◆ Task objective: Below is a set of entries. Reproduce exactly the lines from the one containing "XM_015294024 XM_015286672 XM_015293255" through the end, both included.

◆ ◆ ◆

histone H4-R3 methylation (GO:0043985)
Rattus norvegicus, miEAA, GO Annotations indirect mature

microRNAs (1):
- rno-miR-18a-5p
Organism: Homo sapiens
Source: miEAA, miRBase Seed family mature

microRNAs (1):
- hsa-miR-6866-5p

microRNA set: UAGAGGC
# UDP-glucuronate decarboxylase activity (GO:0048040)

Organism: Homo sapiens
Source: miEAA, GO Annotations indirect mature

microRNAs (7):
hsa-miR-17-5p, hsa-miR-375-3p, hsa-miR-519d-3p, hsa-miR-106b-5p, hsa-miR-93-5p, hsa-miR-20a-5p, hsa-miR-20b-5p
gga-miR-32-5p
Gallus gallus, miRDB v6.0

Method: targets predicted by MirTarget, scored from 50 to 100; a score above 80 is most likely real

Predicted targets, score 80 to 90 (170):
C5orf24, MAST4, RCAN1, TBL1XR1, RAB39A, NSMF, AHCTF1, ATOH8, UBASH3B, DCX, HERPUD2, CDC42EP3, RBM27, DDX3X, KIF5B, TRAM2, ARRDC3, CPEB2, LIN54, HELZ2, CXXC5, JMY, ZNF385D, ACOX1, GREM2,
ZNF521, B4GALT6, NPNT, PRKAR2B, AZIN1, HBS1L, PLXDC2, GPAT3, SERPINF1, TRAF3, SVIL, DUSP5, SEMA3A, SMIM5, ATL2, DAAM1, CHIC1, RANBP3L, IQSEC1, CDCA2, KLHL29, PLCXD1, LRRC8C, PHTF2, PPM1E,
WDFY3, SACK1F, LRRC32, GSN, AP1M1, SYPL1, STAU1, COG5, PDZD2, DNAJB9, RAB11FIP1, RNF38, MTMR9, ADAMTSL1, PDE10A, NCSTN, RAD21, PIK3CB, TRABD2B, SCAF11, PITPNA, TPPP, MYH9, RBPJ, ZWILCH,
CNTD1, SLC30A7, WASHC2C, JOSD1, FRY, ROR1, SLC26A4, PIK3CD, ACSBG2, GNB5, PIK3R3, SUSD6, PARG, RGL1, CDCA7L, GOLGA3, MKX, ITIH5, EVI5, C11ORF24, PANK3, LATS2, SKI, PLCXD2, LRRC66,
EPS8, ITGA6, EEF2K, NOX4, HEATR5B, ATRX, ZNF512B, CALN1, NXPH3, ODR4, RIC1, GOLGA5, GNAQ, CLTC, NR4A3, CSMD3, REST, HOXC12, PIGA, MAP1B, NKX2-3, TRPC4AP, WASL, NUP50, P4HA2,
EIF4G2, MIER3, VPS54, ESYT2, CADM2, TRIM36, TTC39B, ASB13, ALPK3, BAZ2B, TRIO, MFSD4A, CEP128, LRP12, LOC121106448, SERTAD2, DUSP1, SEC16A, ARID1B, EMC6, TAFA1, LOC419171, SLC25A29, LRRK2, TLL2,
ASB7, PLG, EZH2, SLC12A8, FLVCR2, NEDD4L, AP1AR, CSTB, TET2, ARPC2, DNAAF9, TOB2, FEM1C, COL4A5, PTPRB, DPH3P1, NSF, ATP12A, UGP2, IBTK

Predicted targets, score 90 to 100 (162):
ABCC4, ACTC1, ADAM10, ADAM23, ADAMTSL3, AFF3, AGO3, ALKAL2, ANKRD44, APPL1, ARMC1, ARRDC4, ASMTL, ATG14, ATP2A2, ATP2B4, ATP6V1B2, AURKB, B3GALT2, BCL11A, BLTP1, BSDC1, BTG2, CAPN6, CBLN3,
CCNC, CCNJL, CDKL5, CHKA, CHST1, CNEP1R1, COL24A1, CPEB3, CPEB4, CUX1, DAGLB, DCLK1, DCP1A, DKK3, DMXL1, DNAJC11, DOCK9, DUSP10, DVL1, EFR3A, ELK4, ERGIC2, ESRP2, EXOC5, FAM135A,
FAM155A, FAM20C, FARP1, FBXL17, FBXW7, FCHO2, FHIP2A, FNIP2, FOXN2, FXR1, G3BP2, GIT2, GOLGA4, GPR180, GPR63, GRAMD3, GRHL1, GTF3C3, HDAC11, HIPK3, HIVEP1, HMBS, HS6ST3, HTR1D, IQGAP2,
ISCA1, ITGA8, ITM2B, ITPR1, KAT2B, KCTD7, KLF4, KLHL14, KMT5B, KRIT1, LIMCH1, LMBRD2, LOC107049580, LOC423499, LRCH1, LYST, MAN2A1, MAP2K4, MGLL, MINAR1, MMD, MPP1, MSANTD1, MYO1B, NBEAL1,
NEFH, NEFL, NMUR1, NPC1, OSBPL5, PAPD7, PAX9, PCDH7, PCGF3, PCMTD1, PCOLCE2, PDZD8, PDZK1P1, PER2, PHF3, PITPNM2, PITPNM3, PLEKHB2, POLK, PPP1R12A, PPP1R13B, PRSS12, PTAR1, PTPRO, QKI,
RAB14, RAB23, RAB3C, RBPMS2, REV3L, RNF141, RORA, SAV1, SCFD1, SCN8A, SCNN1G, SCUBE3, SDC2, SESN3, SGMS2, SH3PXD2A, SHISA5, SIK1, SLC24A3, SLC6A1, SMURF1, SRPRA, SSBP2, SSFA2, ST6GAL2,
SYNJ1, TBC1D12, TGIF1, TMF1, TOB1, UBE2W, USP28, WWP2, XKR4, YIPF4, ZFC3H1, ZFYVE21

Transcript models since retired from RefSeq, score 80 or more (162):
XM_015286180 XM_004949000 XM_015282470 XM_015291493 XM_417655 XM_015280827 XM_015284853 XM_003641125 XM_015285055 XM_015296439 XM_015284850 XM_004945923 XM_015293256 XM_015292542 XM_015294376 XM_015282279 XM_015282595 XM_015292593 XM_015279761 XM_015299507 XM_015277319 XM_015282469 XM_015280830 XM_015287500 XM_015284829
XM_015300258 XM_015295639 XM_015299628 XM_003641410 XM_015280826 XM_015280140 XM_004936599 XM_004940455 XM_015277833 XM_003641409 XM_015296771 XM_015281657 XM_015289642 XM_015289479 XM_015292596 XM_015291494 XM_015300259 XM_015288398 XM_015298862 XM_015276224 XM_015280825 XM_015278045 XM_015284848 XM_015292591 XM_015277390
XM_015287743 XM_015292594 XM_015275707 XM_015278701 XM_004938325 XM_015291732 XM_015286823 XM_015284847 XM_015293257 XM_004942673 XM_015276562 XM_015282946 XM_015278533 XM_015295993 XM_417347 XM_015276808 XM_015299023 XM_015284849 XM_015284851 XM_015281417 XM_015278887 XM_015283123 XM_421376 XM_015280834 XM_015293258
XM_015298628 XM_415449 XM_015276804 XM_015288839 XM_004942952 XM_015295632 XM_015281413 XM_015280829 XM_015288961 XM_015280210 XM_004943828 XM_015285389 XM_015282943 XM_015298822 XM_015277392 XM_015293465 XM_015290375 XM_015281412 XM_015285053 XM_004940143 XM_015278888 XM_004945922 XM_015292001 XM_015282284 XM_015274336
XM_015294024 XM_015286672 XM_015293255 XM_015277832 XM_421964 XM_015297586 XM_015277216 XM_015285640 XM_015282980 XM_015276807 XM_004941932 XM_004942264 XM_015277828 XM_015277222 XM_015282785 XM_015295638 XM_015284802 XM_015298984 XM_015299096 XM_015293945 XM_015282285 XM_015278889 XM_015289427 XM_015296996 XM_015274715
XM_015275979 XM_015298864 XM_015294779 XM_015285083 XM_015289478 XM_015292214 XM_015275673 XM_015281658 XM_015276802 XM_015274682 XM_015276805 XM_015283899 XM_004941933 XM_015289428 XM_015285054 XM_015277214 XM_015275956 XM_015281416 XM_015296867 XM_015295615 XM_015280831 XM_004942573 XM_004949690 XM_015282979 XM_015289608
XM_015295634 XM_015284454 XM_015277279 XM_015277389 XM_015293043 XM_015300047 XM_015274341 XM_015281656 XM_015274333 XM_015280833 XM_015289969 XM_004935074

◆ ◆ ◆

◆ Exercise response:
XM_015294024 XM_015286672 XM_015293255 XM_015277832 XM_421964 XM_015297586 XM_015277216 XM_015285640 XM_015282980 XM_015276807 XM_004941932 XM_004942264 XM_015277828 XM_015277222 XM_015282785 XM_015295638 XM_015284802 XM_015298984 XM_015299096 XM_015293945 XM_015282285 XM_015278889 XM_015289427 XM_015296996 XM_015274715
XM_015275979 XM_015298864 XM_015294779 XM_015285083 XM_015289478 XM_015292214 XM_015275673 XM_015281658 XM_015276802 XM_015274682 XM_015276805 XM_015283899 XM_004941933 XM_015289428 XM_015285054 XM_015277214 XM_015275956 XM_015281416 XM_015296867 XM_015295615 XM_015280831 XM_004942573 XM_004949690 XM_015282979 XM_015289608
XM_015295634 XM_015284454 XM_015277279 XM_015277389 XM_015293043 XM_015300047 XM_015274341 XM_015281656 XM_015274333 XM_015280833 XM_015289969 XM_004935074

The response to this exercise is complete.